___ Extracted information

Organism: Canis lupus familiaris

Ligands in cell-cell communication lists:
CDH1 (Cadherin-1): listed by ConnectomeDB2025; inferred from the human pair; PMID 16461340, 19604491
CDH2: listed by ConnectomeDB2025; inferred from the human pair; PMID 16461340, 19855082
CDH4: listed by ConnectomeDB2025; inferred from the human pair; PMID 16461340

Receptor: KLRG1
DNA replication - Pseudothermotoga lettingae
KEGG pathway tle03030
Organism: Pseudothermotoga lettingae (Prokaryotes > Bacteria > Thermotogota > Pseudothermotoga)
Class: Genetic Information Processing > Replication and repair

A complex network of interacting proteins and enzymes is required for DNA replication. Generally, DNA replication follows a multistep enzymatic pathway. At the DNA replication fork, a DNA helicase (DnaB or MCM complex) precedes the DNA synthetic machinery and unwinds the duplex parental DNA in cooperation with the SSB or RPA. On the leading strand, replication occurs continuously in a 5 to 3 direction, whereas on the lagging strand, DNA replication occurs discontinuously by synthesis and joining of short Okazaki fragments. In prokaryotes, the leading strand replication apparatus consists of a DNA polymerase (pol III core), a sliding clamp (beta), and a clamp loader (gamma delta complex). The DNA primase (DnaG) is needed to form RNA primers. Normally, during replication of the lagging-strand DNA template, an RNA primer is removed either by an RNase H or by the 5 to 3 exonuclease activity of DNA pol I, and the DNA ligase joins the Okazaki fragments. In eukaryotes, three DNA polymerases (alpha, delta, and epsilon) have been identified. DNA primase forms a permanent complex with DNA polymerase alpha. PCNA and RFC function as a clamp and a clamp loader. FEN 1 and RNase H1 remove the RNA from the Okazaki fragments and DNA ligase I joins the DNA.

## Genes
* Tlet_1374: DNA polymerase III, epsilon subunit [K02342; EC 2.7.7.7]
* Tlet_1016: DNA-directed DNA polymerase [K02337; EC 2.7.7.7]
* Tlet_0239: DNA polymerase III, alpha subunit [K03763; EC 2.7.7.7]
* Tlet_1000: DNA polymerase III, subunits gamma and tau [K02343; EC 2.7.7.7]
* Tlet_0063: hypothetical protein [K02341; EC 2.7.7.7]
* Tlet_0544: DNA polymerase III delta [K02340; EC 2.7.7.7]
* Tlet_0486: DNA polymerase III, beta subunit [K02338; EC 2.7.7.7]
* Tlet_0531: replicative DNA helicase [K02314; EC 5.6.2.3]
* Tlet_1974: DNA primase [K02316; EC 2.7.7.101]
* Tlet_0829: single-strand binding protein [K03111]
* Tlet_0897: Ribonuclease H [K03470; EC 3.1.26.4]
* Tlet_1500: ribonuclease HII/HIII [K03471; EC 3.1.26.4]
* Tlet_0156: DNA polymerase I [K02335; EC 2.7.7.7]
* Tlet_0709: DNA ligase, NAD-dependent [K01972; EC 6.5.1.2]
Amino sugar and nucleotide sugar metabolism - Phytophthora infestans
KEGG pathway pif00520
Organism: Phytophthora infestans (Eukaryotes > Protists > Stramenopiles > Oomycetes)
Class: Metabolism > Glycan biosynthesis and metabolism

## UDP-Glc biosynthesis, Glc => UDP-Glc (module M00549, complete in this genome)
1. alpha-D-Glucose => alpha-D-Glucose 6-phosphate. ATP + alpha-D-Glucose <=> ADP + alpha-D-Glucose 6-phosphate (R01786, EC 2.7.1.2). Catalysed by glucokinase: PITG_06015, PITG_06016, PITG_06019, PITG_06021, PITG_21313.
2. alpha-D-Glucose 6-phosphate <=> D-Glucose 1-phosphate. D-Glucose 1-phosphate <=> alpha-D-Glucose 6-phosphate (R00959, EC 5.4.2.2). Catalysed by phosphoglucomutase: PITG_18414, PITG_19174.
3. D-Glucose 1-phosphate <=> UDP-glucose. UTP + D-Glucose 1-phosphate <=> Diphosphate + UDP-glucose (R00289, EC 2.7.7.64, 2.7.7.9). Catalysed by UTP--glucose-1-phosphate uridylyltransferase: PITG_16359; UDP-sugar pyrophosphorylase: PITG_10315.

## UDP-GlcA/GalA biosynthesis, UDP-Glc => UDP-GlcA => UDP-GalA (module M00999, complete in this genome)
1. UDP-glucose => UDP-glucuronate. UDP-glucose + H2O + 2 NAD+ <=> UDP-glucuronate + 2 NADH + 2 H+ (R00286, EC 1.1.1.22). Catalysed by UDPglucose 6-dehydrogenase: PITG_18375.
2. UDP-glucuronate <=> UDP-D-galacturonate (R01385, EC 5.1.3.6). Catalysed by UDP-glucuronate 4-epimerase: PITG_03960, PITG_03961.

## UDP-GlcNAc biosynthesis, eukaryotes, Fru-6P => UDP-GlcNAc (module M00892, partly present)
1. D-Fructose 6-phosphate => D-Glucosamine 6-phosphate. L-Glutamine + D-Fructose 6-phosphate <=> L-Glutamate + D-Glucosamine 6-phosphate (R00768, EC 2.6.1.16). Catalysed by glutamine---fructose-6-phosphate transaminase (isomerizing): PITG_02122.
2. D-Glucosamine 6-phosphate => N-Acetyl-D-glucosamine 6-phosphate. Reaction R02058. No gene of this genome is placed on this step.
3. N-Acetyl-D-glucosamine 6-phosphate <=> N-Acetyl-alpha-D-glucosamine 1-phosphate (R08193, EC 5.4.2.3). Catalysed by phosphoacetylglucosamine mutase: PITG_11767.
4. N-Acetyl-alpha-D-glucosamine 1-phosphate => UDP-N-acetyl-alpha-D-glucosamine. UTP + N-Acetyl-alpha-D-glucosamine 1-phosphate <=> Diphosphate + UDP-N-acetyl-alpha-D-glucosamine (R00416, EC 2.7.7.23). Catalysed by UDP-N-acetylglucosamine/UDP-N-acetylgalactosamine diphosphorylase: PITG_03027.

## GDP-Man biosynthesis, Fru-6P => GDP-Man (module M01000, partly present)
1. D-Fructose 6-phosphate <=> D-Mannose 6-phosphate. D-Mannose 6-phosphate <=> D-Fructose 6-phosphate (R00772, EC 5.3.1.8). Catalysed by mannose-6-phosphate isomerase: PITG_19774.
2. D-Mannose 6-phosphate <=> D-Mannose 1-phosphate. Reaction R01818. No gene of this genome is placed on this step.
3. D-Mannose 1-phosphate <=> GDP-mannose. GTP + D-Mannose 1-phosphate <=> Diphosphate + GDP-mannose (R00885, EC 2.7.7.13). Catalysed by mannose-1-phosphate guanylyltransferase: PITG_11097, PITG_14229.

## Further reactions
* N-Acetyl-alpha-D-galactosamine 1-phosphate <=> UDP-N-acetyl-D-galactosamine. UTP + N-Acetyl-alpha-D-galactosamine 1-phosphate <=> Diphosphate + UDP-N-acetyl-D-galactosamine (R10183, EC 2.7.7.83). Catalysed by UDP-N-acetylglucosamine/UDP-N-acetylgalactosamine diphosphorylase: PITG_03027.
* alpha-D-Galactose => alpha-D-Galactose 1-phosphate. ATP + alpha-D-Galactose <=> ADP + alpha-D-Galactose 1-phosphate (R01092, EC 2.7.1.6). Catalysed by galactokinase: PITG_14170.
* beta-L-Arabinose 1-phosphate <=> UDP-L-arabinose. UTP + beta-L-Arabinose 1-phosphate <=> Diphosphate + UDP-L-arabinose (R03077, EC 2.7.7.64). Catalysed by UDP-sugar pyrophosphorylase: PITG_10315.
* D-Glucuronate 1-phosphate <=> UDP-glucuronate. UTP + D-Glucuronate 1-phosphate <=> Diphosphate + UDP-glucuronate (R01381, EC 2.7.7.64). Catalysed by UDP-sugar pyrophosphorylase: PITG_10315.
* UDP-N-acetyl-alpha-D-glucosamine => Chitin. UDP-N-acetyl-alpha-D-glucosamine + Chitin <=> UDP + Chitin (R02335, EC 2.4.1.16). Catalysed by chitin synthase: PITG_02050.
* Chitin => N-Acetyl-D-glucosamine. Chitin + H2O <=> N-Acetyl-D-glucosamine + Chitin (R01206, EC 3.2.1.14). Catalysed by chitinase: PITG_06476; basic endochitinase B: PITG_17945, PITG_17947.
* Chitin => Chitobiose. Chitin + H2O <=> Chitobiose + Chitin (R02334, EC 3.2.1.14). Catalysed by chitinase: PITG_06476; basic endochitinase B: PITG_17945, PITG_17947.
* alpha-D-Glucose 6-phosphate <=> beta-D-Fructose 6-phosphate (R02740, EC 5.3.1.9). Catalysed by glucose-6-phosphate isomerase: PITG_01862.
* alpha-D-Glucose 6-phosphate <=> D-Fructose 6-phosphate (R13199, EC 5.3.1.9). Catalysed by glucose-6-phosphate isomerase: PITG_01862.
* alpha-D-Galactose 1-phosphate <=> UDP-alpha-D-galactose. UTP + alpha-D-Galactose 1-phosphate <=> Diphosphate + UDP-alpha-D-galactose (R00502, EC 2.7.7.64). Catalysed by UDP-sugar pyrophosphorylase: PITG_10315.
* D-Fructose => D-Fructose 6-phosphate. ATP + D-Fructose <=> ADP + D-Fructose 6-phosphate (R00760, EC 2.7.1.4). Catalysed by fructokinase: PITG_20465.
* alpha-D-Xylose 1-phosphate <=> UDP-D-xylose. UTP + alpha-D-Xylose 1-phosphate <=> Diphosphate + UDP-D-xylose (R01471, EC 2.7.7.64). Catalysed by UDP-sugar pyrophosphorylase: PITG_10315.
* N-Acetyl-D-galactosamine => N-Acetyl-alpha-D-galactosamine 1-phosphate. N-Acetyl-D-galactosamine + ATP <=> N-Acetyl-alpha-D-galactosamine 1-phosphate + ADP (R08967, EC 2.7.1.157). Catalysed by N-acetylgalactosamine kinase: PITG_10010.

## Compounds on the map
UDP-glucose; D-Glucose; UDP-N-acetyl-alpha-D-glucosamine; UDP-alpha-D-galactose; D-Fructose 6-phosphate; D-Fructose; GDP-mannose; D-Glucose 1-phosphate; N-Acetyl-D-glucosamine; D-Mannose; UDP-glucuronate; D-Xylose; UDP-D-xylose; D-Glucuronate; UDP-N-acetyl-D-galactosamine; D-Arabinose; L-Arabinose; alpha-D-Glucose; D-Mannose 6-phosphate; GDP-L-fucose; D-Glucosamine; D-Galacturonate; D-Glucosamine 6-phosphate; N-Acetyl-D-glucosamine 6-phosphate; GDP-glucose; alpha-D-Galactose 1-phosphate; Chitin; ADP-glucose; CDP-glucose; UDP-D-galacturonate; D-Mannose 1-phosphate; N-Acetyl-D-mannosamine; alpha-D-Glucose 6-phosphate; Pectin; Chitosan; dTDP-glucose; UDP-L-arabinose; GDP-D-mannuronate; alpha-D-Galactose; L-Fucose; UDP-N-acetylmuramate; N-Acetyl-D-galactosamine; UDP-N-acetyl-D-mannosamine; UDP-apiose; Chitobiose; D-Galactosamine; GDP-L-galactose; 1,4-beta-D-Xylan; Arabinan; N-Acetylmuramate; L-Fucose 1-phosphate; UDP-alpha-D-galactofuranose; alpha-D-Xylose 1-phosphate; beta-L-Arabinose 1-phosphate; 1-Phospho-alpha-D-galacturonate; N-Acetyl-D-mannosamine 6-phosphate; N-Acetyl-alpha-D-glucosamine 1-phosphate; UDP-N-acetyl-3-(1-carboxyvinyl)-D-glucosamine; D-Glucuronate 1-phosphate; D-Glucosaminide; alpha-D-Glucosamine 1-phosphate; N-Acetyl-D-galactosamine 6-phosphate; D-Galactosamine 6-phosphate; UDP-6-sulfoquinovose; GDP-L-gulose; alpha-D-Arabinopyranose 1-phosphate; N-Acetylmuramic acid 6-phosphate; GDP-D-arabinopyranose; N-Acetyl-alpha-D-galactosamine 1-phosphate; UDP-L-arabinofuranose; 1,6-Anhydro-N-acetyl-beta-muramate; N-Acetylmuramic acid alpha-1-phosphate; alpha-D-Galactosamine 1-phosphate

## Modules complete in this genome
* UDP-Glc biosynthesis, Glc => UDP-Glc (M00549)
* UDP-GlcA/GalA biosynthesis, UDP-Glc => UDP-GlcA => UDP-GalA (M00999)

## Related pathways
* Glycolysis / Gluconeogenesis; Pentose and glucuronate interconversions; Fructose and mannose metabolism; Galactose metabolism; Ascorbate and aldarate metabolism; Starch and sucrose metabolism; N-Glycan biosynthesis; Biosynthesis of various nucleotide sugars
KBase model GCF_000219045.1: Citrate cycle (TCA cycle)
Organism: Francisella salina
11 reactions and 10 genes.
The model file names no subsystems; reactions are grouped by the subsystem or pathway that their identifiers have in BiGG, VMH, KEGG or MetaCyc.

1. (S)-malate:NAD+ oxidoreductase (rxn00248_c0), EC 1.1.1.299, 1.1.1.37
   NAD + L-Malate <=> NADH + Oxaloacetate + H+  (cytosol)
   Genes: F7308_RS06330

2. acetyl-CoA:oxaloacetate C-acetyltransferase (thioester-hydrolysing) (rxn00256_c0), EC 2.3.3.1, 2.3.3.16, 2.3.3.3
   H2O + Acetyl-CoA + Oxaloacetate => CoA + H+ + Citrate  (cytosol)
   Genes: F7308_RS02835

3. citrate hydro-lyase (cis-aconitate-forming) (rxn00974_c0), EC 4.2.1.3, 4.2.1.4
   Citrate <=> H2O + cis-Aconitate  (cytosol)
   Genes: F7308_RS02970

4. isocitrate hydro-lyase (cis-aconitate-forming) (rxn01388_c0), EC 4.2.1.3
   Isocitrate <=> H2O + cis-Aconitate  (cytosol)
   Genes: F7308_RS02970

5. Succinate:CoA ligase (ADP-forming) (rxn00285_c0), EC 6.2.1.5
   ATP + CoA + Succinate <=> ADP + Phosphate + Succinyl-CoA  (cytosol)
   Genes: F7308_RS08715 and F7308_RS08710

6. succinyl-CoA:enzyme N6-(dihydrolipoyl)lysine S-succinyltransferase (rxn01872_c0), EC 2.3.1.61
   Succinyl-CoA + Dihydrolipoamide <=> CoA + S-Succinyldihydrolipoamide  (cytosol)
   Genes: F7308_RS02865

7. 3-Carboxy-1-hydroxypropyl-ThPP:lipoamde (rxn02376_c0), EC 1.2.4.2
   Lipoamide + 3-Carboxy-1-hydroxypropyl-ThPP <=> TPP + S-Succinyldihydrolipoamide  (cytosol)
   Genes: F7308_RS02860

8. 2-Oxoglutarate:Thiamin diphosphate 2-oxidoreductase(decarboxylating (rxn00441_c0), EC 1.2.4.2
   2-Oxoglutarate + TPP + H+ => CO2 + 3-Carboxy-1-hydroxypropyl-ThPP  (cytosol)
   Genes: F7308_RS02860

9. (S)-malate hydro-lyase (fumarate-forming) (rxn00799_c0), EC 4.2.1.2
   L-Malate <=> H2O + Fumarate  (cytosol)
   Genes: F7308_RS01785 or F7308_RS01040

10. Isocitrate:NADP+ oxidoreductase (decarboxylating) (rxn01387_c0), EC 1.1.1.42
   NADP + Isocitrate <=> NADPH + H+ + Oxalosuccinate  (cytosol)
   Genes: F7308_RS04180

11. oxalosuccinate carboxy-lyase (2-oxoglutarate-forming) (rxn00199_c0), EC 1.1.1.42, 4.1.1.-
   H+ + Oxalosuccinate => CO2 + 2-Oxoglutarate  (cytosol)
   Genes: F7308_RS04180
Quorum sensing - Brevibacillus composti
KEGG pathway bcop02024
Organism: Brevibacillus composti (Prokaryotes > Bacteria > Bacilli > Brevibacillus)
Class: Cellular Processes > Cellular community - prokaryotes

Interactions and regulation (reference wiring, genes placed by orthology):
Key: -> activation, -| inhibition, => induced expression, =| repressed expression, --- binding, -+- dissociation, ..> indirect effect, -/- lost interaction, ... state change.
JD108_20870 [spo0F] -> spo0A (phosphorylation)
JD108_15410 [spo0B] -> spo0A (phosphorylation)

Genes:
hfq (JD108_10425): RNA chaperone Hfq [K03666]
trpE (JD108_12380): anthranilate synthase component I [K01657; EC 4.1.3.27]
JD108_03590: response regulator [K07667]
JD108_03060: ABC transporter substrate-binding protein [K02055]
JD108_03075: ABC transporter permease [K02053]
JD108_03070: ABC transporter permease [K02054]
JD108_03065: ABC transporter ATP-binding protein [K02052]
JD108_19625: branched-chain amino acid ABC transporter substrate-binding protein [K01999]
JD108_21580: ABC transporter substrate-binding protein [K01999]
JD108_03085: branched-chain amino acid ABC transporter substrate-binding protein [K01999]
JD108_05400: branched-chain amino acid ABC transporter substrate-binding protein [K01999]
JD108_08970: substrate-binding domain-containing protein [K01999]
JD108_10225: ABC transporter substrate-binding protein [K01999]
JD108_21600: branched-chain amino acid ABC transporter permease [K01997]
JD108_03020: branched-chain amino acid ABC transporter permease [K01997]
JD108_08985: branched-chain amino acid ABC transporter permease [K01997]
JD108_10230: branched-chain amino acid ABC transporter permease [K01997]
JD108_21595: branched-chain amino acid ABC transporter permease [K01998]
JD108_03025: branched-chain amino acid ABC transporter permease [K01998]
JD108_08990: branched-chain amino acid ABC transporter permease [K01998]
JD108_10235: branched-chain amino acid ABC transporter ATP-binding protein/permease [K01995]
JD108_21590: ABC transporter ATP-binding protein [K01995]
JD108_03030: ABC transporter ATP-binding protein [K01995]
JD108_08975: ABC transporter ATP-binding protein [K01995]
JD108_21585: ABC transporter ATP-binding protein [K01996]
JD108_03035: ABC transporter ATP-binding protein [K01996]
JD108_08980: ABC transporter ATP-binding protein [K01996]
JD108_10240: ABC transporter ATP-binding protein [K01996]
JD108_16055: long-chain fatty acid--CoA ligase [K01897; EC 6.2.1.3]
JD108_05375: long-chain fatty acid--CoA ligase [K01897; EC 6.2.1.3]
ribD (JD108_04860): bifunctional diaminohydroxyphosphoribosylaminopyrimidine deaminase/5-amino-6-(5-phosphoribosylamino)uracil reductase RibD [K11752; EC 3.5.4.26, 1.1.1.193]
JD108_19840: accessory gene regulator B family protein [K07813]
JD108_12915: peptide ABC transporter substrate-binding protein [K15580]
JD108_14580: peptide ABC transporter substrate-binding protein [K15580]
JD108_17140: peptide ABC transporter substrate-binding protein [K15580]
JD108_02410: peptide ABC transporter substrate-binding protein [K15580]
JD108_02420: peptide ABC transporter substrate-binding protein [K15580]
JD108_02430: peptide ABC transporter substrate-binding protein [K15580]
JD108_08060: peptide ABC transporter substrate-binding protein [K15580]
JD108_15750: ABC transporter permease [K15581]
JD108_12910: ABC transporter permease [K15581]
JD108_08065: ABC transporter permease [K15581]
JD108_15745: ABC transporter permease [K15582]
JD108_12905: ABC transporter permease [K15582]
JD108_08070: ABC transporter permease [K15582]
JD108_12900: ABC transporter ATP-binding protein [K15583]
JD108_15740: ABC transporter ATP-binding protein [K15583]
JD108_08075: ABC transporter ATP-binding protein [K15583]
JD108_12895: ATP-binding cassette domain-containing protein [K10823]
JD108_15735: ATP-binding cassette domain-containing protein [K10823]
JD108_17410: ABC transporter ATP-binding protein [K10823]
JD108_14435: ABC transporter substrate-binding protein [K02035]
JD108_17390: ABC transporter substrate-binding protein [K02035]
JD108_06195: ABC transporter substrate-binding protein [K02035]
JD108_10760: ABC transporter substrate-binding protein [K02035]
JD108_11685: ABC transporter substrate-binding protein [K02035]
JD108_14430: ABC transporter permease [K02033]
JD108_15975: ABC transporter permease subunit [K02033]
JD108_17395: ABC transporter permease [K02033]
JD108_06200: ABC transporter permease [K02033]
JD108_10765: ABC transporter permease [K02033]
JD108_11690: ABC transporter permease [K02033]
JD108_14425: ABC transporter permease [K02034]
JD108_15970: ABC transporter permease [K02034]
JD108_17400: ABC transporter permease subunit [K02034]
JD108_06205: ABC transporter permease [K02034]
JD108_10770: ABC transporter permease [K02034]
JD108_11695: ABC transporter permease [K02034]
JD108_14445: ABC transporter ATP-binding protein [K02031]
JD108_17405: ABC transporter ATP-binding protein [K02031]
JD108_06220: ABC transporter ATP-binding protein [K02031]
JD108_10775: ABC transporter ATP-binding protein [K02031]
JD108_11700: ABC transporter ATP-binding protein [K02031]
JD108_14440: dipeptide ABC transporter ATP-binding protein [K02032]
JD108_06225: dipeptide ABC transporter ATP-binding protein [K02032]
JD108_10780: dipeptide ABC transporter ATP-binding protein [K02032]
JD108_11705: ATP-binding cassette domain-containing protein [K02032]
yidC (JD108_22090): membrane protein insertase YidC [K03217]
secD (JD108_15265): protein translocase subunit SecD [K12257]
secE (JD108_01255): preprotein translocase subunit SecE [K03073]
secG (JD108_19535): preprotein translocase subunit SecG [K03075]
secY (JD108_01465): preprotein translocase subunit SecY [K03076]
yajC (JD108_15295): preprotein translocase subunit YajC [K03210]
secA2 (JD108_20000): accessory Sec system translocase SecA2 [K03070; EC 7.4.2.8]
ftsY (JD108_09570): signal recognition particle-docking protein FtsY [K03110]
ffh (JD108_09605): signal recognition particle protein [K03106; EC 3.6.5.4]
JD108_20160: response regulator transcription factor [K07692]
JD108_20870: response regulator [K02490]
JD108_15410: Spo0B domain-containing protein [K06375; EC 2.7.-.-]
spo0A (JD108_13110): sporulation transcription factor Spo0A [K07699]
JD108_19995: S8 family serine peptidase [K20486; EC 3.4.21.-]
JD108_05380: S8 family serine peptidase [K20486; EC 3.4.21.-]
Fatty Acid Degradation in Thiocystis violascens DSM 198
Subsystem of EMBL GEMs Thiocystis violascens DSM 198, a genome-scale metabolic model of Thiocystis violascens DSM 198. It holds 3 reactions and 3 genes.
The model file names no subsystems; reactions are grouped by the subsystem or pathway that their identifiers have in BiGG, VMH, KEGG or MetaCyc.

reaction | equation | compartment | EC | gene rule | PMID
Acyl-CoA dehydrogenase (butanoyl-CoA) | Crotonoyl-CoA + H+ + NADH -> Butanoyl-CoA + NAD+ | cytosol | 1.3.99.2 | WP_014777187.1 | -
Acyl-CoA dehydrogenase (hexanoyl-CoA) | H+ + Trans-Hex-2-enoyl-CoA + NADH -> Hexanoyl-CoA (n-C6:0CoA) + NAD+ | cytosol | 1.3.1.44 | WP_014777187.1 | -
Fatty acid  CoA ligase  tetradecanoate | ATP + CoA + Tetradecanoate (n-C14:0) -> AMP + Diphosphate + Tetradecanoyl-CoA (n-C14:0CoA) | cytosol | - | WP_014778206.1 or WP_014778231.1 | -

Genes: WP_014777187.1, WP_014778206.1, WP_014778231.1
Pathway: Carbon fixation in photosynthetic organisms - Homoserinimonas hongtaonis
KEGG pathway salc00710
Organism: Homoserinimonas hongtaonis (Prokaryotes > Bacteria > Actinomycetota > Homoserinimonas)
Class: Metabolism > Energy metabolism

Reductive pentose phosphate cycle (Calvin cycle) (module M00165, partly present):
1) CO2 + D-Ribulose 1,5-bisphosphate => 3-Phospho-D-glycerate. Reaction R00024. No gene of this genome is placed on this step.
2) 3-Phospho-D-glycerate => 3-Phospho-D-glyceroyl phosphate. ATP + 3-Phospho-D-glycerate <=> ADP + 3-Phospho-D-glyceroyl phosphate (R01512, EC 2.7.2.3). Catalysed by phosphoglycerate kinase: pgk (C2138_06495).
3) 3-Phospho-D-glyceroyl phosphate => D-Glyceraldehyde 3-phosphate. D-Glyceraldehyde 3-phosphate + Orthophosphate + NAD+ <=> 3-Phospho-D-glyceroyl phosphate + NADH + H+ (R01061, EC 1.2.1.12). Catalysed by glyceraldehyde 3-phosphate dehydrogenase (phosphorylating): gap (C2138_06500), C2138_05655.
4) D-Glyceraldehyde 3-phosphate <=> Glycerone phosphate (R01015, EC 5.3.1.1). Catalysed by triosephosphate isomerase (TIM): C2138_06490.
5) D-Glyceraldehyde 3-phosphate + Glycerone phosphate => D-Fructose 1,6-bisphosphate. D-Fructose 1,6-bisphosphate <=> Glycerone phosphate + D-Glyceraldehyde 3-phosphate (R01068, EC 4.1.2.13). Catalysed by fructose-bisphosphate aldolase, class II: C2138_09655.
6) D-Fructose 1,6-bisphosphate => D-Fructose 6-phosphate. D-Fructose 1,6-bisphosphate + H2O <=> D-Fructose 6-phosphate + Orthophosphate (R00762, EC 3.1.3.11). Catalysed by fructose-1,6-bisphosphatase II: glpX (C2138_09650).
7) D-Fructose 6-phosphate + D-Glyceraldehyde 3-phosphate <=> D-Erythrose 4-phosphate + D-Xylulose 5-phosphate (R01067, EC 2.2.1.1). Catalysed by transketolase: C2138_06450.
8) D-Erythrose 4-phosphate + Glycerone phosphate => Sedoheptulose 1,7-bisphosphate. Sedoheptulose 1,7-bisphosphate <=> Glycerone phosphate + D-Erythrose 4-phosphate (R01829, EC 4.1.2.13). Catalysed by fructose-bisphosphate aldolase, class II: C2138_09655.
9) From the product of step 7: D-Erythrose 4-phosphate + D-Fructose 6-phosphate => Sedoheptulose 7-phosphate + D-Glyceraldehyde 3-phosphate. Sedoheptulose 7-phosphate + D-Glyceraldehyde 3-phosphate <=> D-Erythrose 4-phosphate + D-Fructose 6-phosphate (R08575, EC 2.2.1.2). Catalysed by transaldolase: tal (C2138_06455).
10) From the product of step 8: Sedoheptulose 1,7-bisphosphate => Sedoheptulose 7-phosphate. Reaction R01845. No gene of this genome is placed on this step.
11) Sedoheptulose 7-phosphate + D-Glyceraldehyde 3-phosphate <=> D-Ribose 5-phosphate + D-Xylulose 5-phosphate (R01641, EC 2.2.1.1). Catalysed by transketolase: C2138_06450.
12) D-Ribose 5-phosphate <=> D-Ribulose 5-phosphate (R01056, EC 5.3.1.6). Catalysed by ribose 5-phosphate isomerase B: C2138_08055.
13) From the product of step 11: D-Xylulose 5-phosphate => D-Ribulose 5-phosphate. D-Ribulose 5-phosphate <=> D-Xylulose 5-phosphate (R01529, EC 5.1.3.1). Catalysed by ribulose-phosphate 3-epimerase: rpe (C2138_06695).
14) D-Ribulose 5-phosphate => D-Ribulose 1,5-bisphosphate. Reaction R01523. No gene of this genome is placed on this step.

______

#### What is being asked
Only the lines from the start of the material through the line bearing "[K02338; EC 2.7.7.7]" are needed, restated exactly, with both end lines included.

#### The completed task
Organism: Canis lupus familiaris

Ligands in cell-cell communication lists:
CDH1 (Cadherin-1): listed by ConnectomeDB2025; inferred from the human pair; PMID 16461340, 19604491
CDH2: listed by ConnectomeDB2025; inferred from the human pair; PMID 16461340, 19855082
CDH4: listed by ConnectomeDB2025; inferred from the human pair; PMID 16461340

Receptor: KLRG1
DNA replication - Pseudothermotoga lettingae
KEGG pathway tle03030
Organism: Pseudothermotoga lettingae (Prokaryotes > Bacteria > Thermotogota > Pseudothermotoga)
Class: Genetic Information Processing > Replication and repair

A complex network of interacting proteins and enzymes is required for DNA replication. Generally, DNA replication follows a multistep enzymatic pathway. At the DNA replication fork, a DNA helicase (DnaB or MCM complex) precedes the DNA synthetic machinery and unwinds the duplex parental DNA in cooperation with the SSB or RPA. On the leading strand, replication occurs continuously in a 5 to 3 direction, whereas on the lagging strand, DNA replication occurs discontinuously by synthesis and joining of short Okazaki fragments. In prokaryotes, the leading strand replication apparatus consists of a DNA polymerase (pol III core), a sliding clamp (beta), and a clamp loader (gamma delta complex). The DNA primase (DnaG) is needed to form RNA primers. Normally, during replication of the lagging-strand DNA template, an RNA primer is removed either by an RNase H or by the 5 to 3 exonuclease activity of DNA pol I, and the DNA ligase joins the Okazaki fragments. In eukaryotes, three DNA polymerases (alpha, delta, and epsilon) have been identified. DNA primase forms a permanent complex with DNA polymerase alpha. PCNA and RFC function as a clamp and a clamp loader. FEN 1 and RNase H1 remove the RNA from the Okazaki fragments and DNA ligase I joins the DNA.

## Genes
* Tlet_1374: DNA polymerase III, epsilon subunit [K02342; EC 2.7.7.7]
* Tlet_1016: DNA-directed DNA polymerase [K02337; EC 2.7.7.7]
* Tlet_0239: DNA polymerase III, alpha subunit [K03763; EC 2.7.7.7]
* Tlet_1000: DNA polymerase III, subunits gamma and tau [K02343; EC 2.7.7.7]
* Tlet_0063: hypothetical protein [K02341; EC 2.7.7.7]
* Tlet_0544: DNA polymerase III delta [K02340; EC 2.7.7.7]
* Tlet_0486: DNA polymerase III, beta subunit [K02338; EC 2.7.7.7]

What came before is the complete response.